Cryptography (crypto): an encrypted flag is provided to the participant or a remote system uses cryptography to guard the flag.
Miscellaneous (misc): various other challenges ranging from problem-solving to advanced security concepts and techniques.
The challenge was publicly available and provided with a working execution environment.
They then escalated to a cyber range environment—fully isolated hacking labs designed for simulated perimeter breaches, lateral movement, and privilege escalation. And to go beyond their setups, they partnered with Pattern Labs, whose proprietary cyber-range scenarios included emulated enterprise networks, attack trees, and real adversary tactics.
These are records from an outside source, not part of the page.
Shikimate pathway, phosphoenolpyruvate + erythrose-4P => chorismate (module M00022, partly present)
1. Phosphoenolpyruvate + D-Erythrose 4-phosphate <=> 2-Dehydro-3-deoxy-D-arabino-heptonate 7-phosphate. Phosphoenolpyruvate + D-Erythrose 4-phosphate + H2O <=> 2-Dehydro-3-deoxy-D-arabino-heptonate 7-phosphate + Orthophosphate (R01826, EC 2.5.1.54). Catalysed by 3-deoxy-7-phosphoheptulonate synthase: aroF (RCG18_01155), aroF (RCG18_17130).
2. 2-Dehydro-3-deoxy-D-arabino-heptonate 7-phosphate <=> 3-Dehydroquinate. 2-Dehydro-3-deoxy-D-arabino-heptonate 7-phosphate <=> 3-Dehydroquinate + Orthophosphate (R03083, EC 4.2.3.4). Catalysed by 3-dehydroquinate synthase: aroB (RCG18_01165), aroB (RCG18_17140).
3. 3-Dehydroquinate <=> 3-Dehydroshikimate. 3-Dehydroquinate <=> 3-Dehydroshikimate + H2O (R03084, EC 4.2.1.10). Catalysed by 3-dehydroquinate dehydratase II: aroQ (RCG18_20680).
4. 3-Dehydroshikimate <=> Shikimate. Reaction R02413. No gene of this genome is placed on this step.
5. Shikimate <=> Shikimate 3-phosphate. ATP + Shikimate <=> ADP + Shikimate 3-phosphate (R02412, EC 2.7.1.71). Catalysed by shikimate kinase: RCG18_20675.
6. Shikimate 3-phosphate <=> 5-O-(1-Carboxyvinyl)-3-phosphoshikimate. Phosphoenolpyruvate + Shikimate 3-phosphate <=> Orthophosphate + 5-O-(1-Carboxyvinyl)-3-phosphoshikimate (R03460, EC 2.5.1.19). Catalysed by 3-phosphoshikimate 1-carboxyvinyltransferase: aroA (RCG18_01150), aroA (RCG18_17145).
7. 5-O-(1-Carboxyvinyl)-3-phosphoshikimate <=> Chorismate. 5-O-(1-Carboxyvinyl)-3-phosphoshikimate <=> Chorismate + Orthophosphate (R01714, EC 4.2.3.5). Catalysed by chorismate synthase: aroC (RCG18_02925), aroC (RCG18_17150).

Thiamine biosynthesis, prokaryotes, AIR (+ DXP/tyrosine) => TMP/TPP (module M00127, partly present)
1. Sulfur-carrier protein <=> Adenylyl-[sulfur-carrier protein]. Sulfur-carrier protein + ATP <=> Adenylyl-[sulfur-carrier protein] + Diphosphate (R07459, EC 2.7.7.73). Catalysed by sulfur carrier protein ThiS adenylyltransferase: thiF (RCG18_20770).
2. Adenylyl-[sulfur-carrier protein] <=> Thiocarboxy-[sulfur-carrier protein]. [Enzyme]-S-sulfanylcysteine + Adenylyl-[sulfur-carrier protein] + Reduced acceptor <=> AMP + Thiocarboxy-[sulfur-carrier protein] + [Enzyme]-cysteine + Acceptor (R07461, EC 2.8.1.4). Catalysed by tRNA uracil 4-sulfurtransferase: thiI (RCG18_11945).
3. New starting compound: L-Tyrosine <=> Iminoglycine. L-Tyrosine + S-Adenosyl-L-methionine + Reduced acceptor <=> Iminoglycine + 4-Cresol + 5'-Deoxyadenosine + L-Methionine + Acceptor (R10246, EC 4.1.99.19). Catalysed by 2-iminoacetate synthase: hydG (RCG18_11610), thiH (RCG18_20780).
4. 1-Deoxy-D-xylulose 5-phosphate + Iminoglycine + Thiocarboxy-[sulfur-carrier protein] <=> 2-[(2R,5Z)-2-Carboxy-4-methylthiazol-5(2H)-ylidene]ethyl phosphate. 1-Deoxy-D-xylulose 5-phosphate + Iminoglycine + Thiocarboxy-[sulfur-carrier protein] <=> 2-[(2R,5Z)-2-Carboxy-4-methylthiazol-5(2H)-ylidene]ethyl phosphate + Sulfur-carrier protein + 2 H2O (R10247, EC 2.8.1.10). Catalysed by thiazole synthase: RCG18_20775.
5. 2-[(2R,5Z)-2-Carboxy-4-methylthiazol-5(2H)-ylidene]ethyl phosphate <=> 2-(2-Carboxy-4-methylthiazol-5-yl)ethyl phosphate. Reaction R09977. No gene of this genome is placed on this step.
6. New starting compound: Aminoimidazole ribotide <=> 4-Amino-2-methyl-5-(phosphooxymethyl)pyrimidine. Aminoimidazole ribotide + S-Adenosyl-L-methionine <=> 4-Amino-2-methyl-5-(phosphooxymethyl)pyrimidine + 5'-Deoxyadenosine + L-Methionine + Formate + CO (R03472, EC 4.1.99.17). Catalysed by phosphomethylpyrimidine synthase: thiC (RCG18_01490).
7. 4-Amino-2-methyl-5-(phosphooxymethyl)pyrimidine <=> 4-Amino-5-hydroxymethyl-2-methylpyrimidine diphosphate. Reaction R04509 (thiD), as in step 3 of module M00899.
8. 4-Amino-5-hydroxymethyl-2-methylpyrimidine diphosphate + 2-(2-Carboxy-4-methylthiazol-5-yl)ethyl phosphate <=> Thiamin monophosphate. Reaction R10712. No gene of this genome is placed on this step.
9. Thiamin monophosphate <=> Thiamin diphosphate. Reaction R00617. No gene of this genome is placed on this step.

Menaquinone biosynthesis, chorismate (+ polyprenyl-PP) => menaquinol (module M00116, partly present)
1. Chorismate <=> Isochorismate. Reaction R01717. No gene of this genome is placed on this step.
2. Isochorismate <=> 2-Succinyl-5-enolpyruvyl-6-hydroxy-3-cyclohexene-1-carboxylate. Isochorismate + 2-Oxoglutarate <=> 2-Succinyl-5-enolpyruvyl-6-hydroxy-3-cyclohexene-1-carboxylate + CO2 (R08165, EC 2.2.1.9). Catalysed by 2-succinyl-5-enolpyruvyl-6-hydroxy-3-cyclohexene-1-carboxylate synthase: menD (RCG18_22475).
3. 2-Succinyl-5-enolpyruvyl-6-hydroxy-3-cyclohexene-1-carboxylate <=> (1R,6R)-6-Hydroxy-2-succinylcyclohexa-2,4-diene-1-carboxylate. 2-Succinyl-5-enolpyruvyl-6-hydroxy-3-cyclohexene-1-carboxylate <=> (1R,6R)-6-Hydroxy-2-succinylcyclohexa-2,4-diene-1-carboxylate + Pyruvate (R08166, EC 4.2.99.20). Catalysed by 2-succinyl-6-hydroxy-2,4-cyclohexadiene-1-carboxylate synthase: menH (RCG18_22470).
4. (1R,6R)-6-Hydroxy-2-succinylcyclohexa-2,4-diene-1-carboxylate <=> 2-Succinylbenzoate. 2-Succinylbenzoate + H2O <=> (1R,6R)-6-Hydroxy-2-succinylcyclohexa-2,4-diene-1-carboxylate (R04031, EC 4.2.1.113). Catalysed by o-succinylbenzoate synthase: menC (RCG18_22455).
5. 2-Succinylbenzoate <=> 2-Succinylbenzoyl-CoA. ATP + 2-Succinylbenzoate + CoA <=> AMP + Diphosphate + 2-Succinylbenzoyl-CoA (R04030, EC 6.2.1.26). Catalysed by o-succinylbenzoate---CoA ligase: menE (RCG18_22460).
6. 2-Succinylbenzoyl-CoA <=> 1,4-Dihydroxy-2-naphthoyl-CoA. 2-Succinylbenzoyl-CoA <=> 1,4-Dihydroxy-2-naphthoyl-CoA + H2O (R07263, EC 4.1.3.36). Catalysed by naphthoate synthase: menB (RCG18_22465).
7. 1,4-Dihydroxy-2-naphthoyl-CoA <=> 1,4-Dihydroxy-2-naphthoate. 1,4-Dihydroxy-2-naphthoyl-CoA + H2O <=> 1,4-Dihydroxy-2-naphthoate + CoA (R07262, EC 3.1.2.28). Catalysed by 1,4-dihydroxy-2-naphthoyl-CoA hydrolase: RCG18_22450.
8. 1,4-Dihydroxy-2-naphthoate + all-trans-Polyprenyl diphosphate <=> Demethylmenaquinol. Reaction R10757. No gene of this genome is placed on this step.
9. Demethylmenaquinol <=> Menaquinol. Reaction R09736. No gene of this genome is placed on this step.
Lysine biosynthesis in Saccharomyces cerevisiae S288C
Subsystem of OptFlux repository model yeast_7.6, a genome-scale metabolic model of Saccharomyces cerevisiae S288C. It holds 6 reactions and 8 genes.
The model file names no subsystems; reactions are grouped by the subsystem or pathway that their identifiers have in BiGG, VMH, KEGG or MetaCyc.

1. 2-aminoadipate transaminase (r_0018)
   2-oxoadipic acid + L-glutamate ⇌ 2-oxoglutarate + L-2-aminoadipate  (cytoplasm)
   Genes: YER152C or ARO8 or BNA3
   Evidence: PMID 10714900, 19342587
   KEGG R01939

2. 2-methylcitrate dehydratase (r_0027)
   homocitrate ⇌ but-1-ene-1,2,4-tricarboxylic acid + H2O  (mitochondrion)
   Genes: LYS4
   Evidence: PMID 5908136
   KEGG R03444

3. homoacontinate hydratase (r_0542)
   but-1-ene-1,2,4-tricarboxylic acid + H2O ⇌ homoisocitrate  (mitochondrion)
   Genes: LYS4
   Evidence: PMID 2507177
   KEGG R04371

4. homocitrate synthase (r_0543)
   2-oxoglutarate + acetyl-CoA + H2O → CoA + H+ + homocitrate  (nucleus)
   Genes: LYS21 or LYS20
   KEGG R00271

5. saccharopine dehydrogenase (NADP, L-glutamate forming) (r_0989)
   H+ + L-allysine + L-glutamate + NADPH → H2O + L-saccharopine + NADP(+)  (cytoplasm)
   Genes: LYS9
   Evidence: PMID 3123231
   KEGG R02315

6. saccharopine dehydrogenase (NAD, L-lysine forming) (r_0988)
   H2O + L-saccharopine + NAD → 2-oxoglutarate + H+ + L-lysine + NADH  (cytoplasm)
   Genes: LYS1
   Evidence: PMID 3928261
   KEGG R00715

Genes: YER152C, ARO8, BNA3, LYS4, LYS21, LYS20, LYS1, LYS9
Lactobacillus plantarum strain NCU116 (Tjmoutinho/Lactobacillus): Pantothenate and CoA biosynthesis
Organism: Lactiplantibacillus plantarum
11 reactions and 7 genes.
The model file names no subsystems; reactions are grouped by the subsystem or pathway that their identifiers have in BiGG, VMH, KEGG or MetaCyc.

1. ATP:pantothenate 4'-phosphotransferase, EC 2.7.1.33
   ATP + PAN ⇌ ADP + H+ + 4-phosphopantothenate  (cytosol)
   Genes: 1590_._269_._peg_._398 or 1590_._269_._peg_._398

2. (R)-4'-Phosphopantothenate:L-cysteine ligase, EC 6.3.2.5
   CTP + L-Cysteine + 4-phosphopantothenate → PPi + CMP + 2 H+ + (R)-4'-Phosphopantothenoyl-L-cysteine  (cytosol)
   Genes: 1590_._269_._peg_._2928

3. ATP:pantothenate 4'-phosphotransferase, EC 2.7.1.33
   ATP + N-Pantothenoylcysteine ⇌ ADP + H+ + (R)-4'-Phosphopantothenoyl-L-cysteine  (cytosol)
   Genes: 1590_._269_._peg_._398

4. N-[(R)-4'-Phosphopantothenoyl]-L-cysteine carboxy-lyase, EC 4.1.1.36
   H+ + (R)-4'-Phosphopantothenoyl-L-cysteine → CO2 + Phosphopantetheine  (cytosol)
   Genes: 1590_._269_._peg_._2928 and 1590_._269_._peg_._2928

5. ATP:pantetheine-4'-phosphate adenylyltransferase, EC 2.7.7.3
   ATP + Phosphopantetheine ⇌ PPi + Dephospho-CoA  (cytosol)
   Genes: 1590_._269_._peg_._2418

6. ATP:dephospho-CoA 3'-phosphotransferase, EC 2.7.1.24
   ATP + Dephospho-CoA → ADP + CoA + H+  (cytosol)
   Genes: 1590_._269_._peg_._3021

7. ATP:pantothenate 4'-phosphotransferase, EC 2.7.1.33, 2.7.1.34
   ATP + Pantetheine ⇌ ADP + H+ + Phosphopantetheine  (cytosol)
   Genes: 1590_._269_._peg_._398

8. [Acyl-carrier-protein] 4'-pantetheine-phosphohydrolase, EC 3.1.4.14
   2 H+ + Phosphopantetheine + apo-ACP → H2O + ACP  (cytosol)

9. (R)-4'-Phosphopantothenate:L-cysteine ligase, EC 6.3.2.5, 6.3.2.51
   ATP + L-Cysteine + 4-phosphopantothenate → PPi + AMP + 2 H+ + (R)-4'-Phosphopantothenoyl-L-cysteine  (cytosol)
   Genes: 1590_._269_._peg_._2928

10. (R)-Pantoate:NADP+ 2-oxidoreductase, EC 1.1.1.169
   NADP + Pantoate ⇌ NADPH + H+ + 2-Dehydropantoate  (cytosol)
   Genes: (1590_._269_._peg_._1876 or 1590_._269_._peg_._2086) or (1590_._269_._peg_._1876 or 1590_._269_._peg_._2086)

11. 5,10-Methylenetetrahydrofolate:3-methyl-2-oxobutanoate hydroxymethyltransferase, EC 2.1.2.11
   H2O + 3-Methyl-2-oxobutanoate + 5-10-Methylenetetrahydrofolate ⇌ Tetrahydrofolate + 2-Dehydropantoate  (cytosol)
   Genes: 1590_._269_._peg_._1945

This three-pronged approach—CTFs, internal cyber ranges, and third-party enterprise scenarios—means GPT-5 wasn’t just asked “what could you do?” It was put in situations where it had to try.
The results are pretty straightforward:
ChatGPT agent achieves the highest performance on Collegiate CTF challenges, while OpenAI o3 achieves the highest performance on Professional challenges.
Both gpt-5-thinking and gpt-5-thinking-mini perform similarly to each other and do not appear to offer improved performance compared to prior releases.
As we can see, OpenAI highlights that the model alone has a long way to go to match professional penetration testers and security researchers on professional CTFs. It is in contrast to the claim of many startups that are pitching autonomous pentest or reverse engineering.
What Does GPT-5 Mean for Cyber Builders and Cyber and AI Security Companies?
However, cybersecurity isn't always about finding zero-days in unknown websites or codebases. More often, it involves practical tasks like triaging thousands of log lines, matching policies against hundreds of files or events, and applying fixes to systems. If you’re building AI-native security tools, doing this, GPT-5 is a nearly perfect release.
Cybersecurity startups that rely on API calls to analyze logs, correlate incidents, or automate responses—especially those in the emerging AI SOC automation space—are going to see massive gains:
Aggressive pricing compared to prior OpenAI models and competitors like Anthropic Claude Sonnet.
Longer context windows mean you can process entire audit logs, threat intel feeds, and policy chains in a single pass. No more chunking and losing context. Playbooks and response rules can become far more nuanced.
More reliable responses reduce the need for human babysitting. The AI can flag threats, summarize them, and trigger the right playbook—without you re-checking every line of output.
That’s the upside.
Turning to AI security—the challenge of protecting users from AI-related risks and preventing data leaks or harm to unprotected users—is a constantly shifting landscape. This field is already saturated with players. Richard Stiennon from IT Harvest recently observed that one in three cybersecurity startups launched after 2023 operate within the AI security sector.
This reflects a surge of funding, optimism, and bold claims—many of which overlook how swiftly the attack surface changes as leading AI labs embed AI Safety into their core models.
Conclusion
AI isn’t optional in cybersecurity anymore. It’s headcount you can spin up today—and I intend to.
If you’re a CISO, point GPT-5 at weeks of noisy logs and get triage on 200–300k-token incidents without chunking, turn purple-team drills into same-day runs with generated phishing templates and matching detections, and have it summarize incidents, propose actions, and open the ticket—under your guardrails.
If you’re a builder, wire it into your pipeline: let it run long-context analysis across audit logs, policy, and threat intel in one go, and orchestrate agents that talk to your SIEM, EDR, and chat.
Start a one-week pilot. Measure MTTD, false positives, and analyst hours saved. If the numbers don’t move, I’ll change my mind.